The research team from the Korea Research Institute of Chemical Technology (KRICT) led by Dr. Dowon Ahn, Youngchang Yu, and Wonjoo Lee, in collaboration with Prof. Min Sang Kwon from Seoul National University and Prof. Hyun-Jong Paik from Pusan Nation University, has made significant strides in addressing the key challenges of photoresponsive, visible light 3D printing. Their work focused on developing a novel photopolymer resin exhibiting rapid printing rate, high feature resolution, and multifunctionalities.

To address the challenges associated with visible light 3D printing, the research team developed a novel red light (~620nm) curable three-component photoinitiating system (PIS). This innovative system consists of a red light-absorbing photoredox catalyst (PRC), specifically a cyanine derivative, along with two co-initiators: an electron-deficient iodonium salt and an electron-rich borate. The PRC absorbs photons, elevating their electrons to a higher energy state. The co-initiators play a crucial role of accepting and donating electrons from the PRC, respectively, thereby converting both into radicals that trigger rapid polymerization.

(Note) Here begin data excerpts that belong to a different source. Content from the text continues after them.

AGORA2 Streptococcus agalactiae BSU248: Vitamin B2 metabolism
Organism: Streptococcus agalactiae BSU248
13 reactions and 15 genes.

reaction | equation | compartment | EC | gene rule | PMID
3,4-Dihydroxy-2-butanone-4-phosphate synthase | D-ribulose 5-phosphate(2-) -> 3,4-dihydroxy-2-butanone 4-phosphate + Formate + H+ | cytosol | 4.1.99.12 | 1105279.3.1163_6.peg | -
riboflavin synthase | 4-(1-D-Ribitylamino)-5-aminouracil + 3,4-dihydroxy-2-butanone 4-phosphate -> 6,7-Dimethyl-8-(1-D-ribityl)lumazine + 2 H2O + phosphate | cytosol | 2.5.1.9 | 1105279.3.1164_8.peg | -
riboflavin synthase | 2 6,7-Dimethyl-8-(1-D-ribityl)lumazine -> 4-(1-D-Ribitylamino)-5-aminouracil + Riboflavin | cytosol | 2.5.1.9 | 1105279.3.1162_10.peg | -
Riboflavin Kinase | ATP + Riboflavin -> ADP + FMN + H+ | cytosol | 2.7.1.26 | 1105279.3.2070_19_17.peg | -
FMN Adenylyltransferase | ATP + FMN + H+ -> FAD + Diphosphate | cytosol | 2.7.7.2 | 1105279.3.2070_19_17.peg | -
FMN reductase | FMN + H+ + NADH -> Reduced FMN + NAD+ | cytosol | 1.5.1.29 | WP_000766632.1 or WP_000673642.1 | -
diaminohydroxyphosphoribosylaminopryrimidine deaminase (25drapp) | 2,5-Diamino-6-(ribosylamino)-4-(3H)-pyrimidinone 5-phosphate + H2O + H+ -> 5-Amino-6-(5-phosphoribosylamino)uracil + Ammonium | cytosol | 3.5.4.26 | 1105279.3.1161_2_5.peg | -
5-amino-6-(5-phosphoribosylamino)uracil reductase | 5-Amino-6-(5-phosphoribosylamino)uracil + H+ + NADPH -> 5-Amino-6-(5-phosphoribitylamino)uracil + NADP+ | cytosol | 1.1.1.193 | 1105279.3.1161_2_5.peg | -
pyrimidine phosphatase | 5-Amino-6-(5-phosphoribitylamino)uracil + H2O -> 4-(1-D-Ribitylamino)-5-aminouracil + phosphate | cytosol | 3.1.3.- | - | -
GTP cyclohydrolase II | GTP + 3 H2O -> 2,5-Diamino-6-hydroxy-4-(5-phosphoribosylamino)-pyrimidine + Formate + 2 H+ + Diphosphate | cytosol | 3.5.4.25 | 1105279.3.1163_6.peg | -
diaminohydroxyphosphoribosylaminopyrimidine deaminase | 2,5-Diamino-6-hydroxy-4-(5-phosphoribosylamino)-pyrimidine + H2O + H+ -> 5-Amino-6-(5-phosphoribosylamino)uracil + Ammonium | cytosol | 3.5.4.26 | SAG0095_RS115615 and SAG0095_RS115615 | -
GTP diphosphokinase | ATP + GTP -> AMP + Guanosine 3-diphosphate 5-triphosphate + H+ | cytosol | 2.7.6.5 | SAG0095_RS112765 or (WP_000061344.1 or QOR44_RS09180 [WP_000237872.1] or WP_000449636.1 or SAG0095_RS111585 or SAG0095_RS120055) | -
5-Nucleotidase (dTMP) | H2O + NMN -> phosphate + N-Ribosylnicotinamide | cytosol | 3.1.3.35, 3.1.3.5, 3.1.3.89 | SAG0095_RS120035 | -
327. beta-glucuronidase reaction product export CD6168, periplasmatic
   CD6168 [cytosol] -> CD6168 [periplasm]

328. CD6168 diffusion extracellular to periplasm
   CD6168 [extracellular space] <-> CD6168 [periplasm]

329. cellobiose diffusion extracellular to periplasm
   cellobiose [extracellular space] <-> cellobiose [periplasm]

330. cellobiose transport via PEPPyr PTS, periplasmatic
   cellobiose [periplasm] + Phosphoenolpyruvate [cytosol] -> 6-Phospho-beta-D-glucosyl-(1,4)-D-glucose [cytosol] + Pyruvate [cytosol]

331. L-cysteinylglycine diffusion extracellular to periplasm
   L-cysteinylglycine [extracellular space] <-> L-cysteinylglycine [periplasm]

332. L-cysteinylglycine transport via ABC system, periplasmatic
   ATP [cytosol] + L-cysteinylglycine [periplasm] + Water [cytosol] -> ADP [cytosol] + L-cysteinylglycine [cytosol] + proton [cytosol] + hydrogenphosphate [cytosol]

333. Chloramphenicol 3-Glucuronide diffusion extracellular to periplasm
   Chloramphenicol 3-Glucuronide [extracellular space] <-> Chloramphenicol 3-Glucuronide [periplasm]

334. Glucuronate transport in via proton symport Chloramphenicol 3-Glucuronide, periplasmatic
   Chloramphenicol 3-Glucuronide [periplasm] + proton [periplasm] -> Chloramphenicol 3-Glucuronide [cytosol] + proton [cytosol]

335. beta-glucuronidase reaction product export Chloramphenicol, periplasmatic
   Chloramphenicol [cytosol] -> Chloramphenicol [periplasm]

336. Chloramphenicol diffusion extracellular to periplasm
   Chloramphenicol [extracellular space] <-> Chloramphenicol [periplasm]

337. Cholate diffusion extracellular to periplasm
   Cholate [extracellular space] <-> Cholate [periplasm]

338. Bile acid transport, cholate, periplasmatic
   Cholate [periplasm] + proton [periplasm] <-> Cholate [cytosol] + proton [cytosol]

339. Choline diffusion extracellular to periplasm
   Choline [extracellular space] <-> Choline [periplasm]

340. choline transport via proton symport, reversible, periplasmatic
   Choline [periplasm] + proton [periplasm] <-> Choline [cytosol] + proton [cytosol]

341. Citrate diffusion extracellular to periplasm
   Citrate [extracellular space] <-> Citrate [periplasm]

342. Citrate transport via succinate antiport, periplasmatic
   Citrate [periplasm] + Succinate [cytosol] <-> Citrate [cytosol] + Succinate [periplasm]

343. succinate transport via proton symport (2 H), periplasmatic
   2 proton [periplasm] + Succinate [periplasm] -> 2 proton [cytosol] + Succinate [cytosol]

344. Succinate transport via diffusion, periplasmatic
   Succinate [cytosol] <-> Succinate [periplasm]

For the incorporation of photoresponsive compounds, the researchers utilized hexaarylbiimidazole (HABI)-based crosslinkers due to their dynamic properties. HABIs are well-known photochromic compounds that generate relatively stable lophyl radicals while also being capable of thermally recombining back to their original dimer form. Importantly, their absorption bands do not overlap with the absorption spectrum of the PRC, which extends from UV to violet/blue light. This characteristic enables rapid photoactivation after 3D printing without interference from the curing process. Additionally, HABIs exhibit unique features, such as the ability to irreversibly convert into imidazole compounds in the presence of hydrogen donors such as aromatic alcohols and thiols, which could be leveraged for developing photodegradable polymers.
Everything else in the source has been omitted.